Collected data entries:
◆ ◆ ◆
A KEGG organism pathway
Organism: Dactylococcopsis salina (Prokaryotes > Bacteria > Cyanobacteriota > Dactylococcopsis)
Only part of this genome's gene assignments is listed here.

## Genes
* Dacsa_1803: phosphopyruvate hydratase [K01689; EC 4.2.1.11]
* Dacsa_0179: chaperone protein DnaK [K04043]
* Dacsa_1412: chaperone protein DnaK [K04043]
* Dacsa_2038: chaperone protein DnaK [K04043]
* Dacsa_0318: chaperonin GroL [K04077; EC 5.6.1.7]
* Dacsa_2622: chaperonin GroL [K04077; EC 5.6.1.7]
* Dacsa_3216: DNA/RNA helicase, superfamily II [K05592; EC 5.6.2.7]
* Dacsa_2346: hypothetical protein [K12574; EC 3.1.-.-]

The pathway described above: RNA degradation - Dactylococcopsis salina
KEGG pathway dsl03018
Class: Genetic Information Processing > Folding, sorting and degradation
Folate transport and metabolism - Rhizobium rosettiformans
KEGG pathway rros04981
Organism: Rhizobium rosettiformans (Prokaryotes > Bacteria > Alphaproteobacteria > Rhizobium)
Only part of this genome's gene assignments is listed here.
Class: Organismal Systems > Digestive system

Genes
  D4A92_19025: dihydrofolate reductase [K00287; EC 1.5.1.3]
  bmt (D4A92_17305): betaine--homocysteine S-methyltransferase [K00548; EC 2.1.1.13]
  D4A92_17660: methyltetrahydrofolate cobalamin methyltransferase [K00548; EC 2.1.1.13]
  D4A92_19545: methionine synthase [K00548; EC 2.1.1.13]
  D4A92_19030: thymidylate synthase [K00560; EC 2.1.1.45]
  D4A92_24595: hypothetical protein [K00560; EC 2.1.1.45]
  D4A92_14815: glycine hydroxymethyltransferase [K00600; EC 2.1.2.1]
  D4A92_00735: 5-formyltetrahydrofolate cyclo-ligase [K01934; EC 6.3.3.2]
◆ ◆ ◆
The lines from the one containing "D4A92_24595: hypothetical protein" through the last line of the records are to be transcribed exactly, with nothing else added.

Output of the task:
  D4A92_24595: hypothetical protein [K00560; EC 2.1.1.45]
  D4A92_14815: glycine hydroxymethyltransferase [K00600; EC 2.1.2.1]
  D4A92_00735: 5-formyltetrahydrofolate cyclo-ligase [K01934; EC 6.3.3.2]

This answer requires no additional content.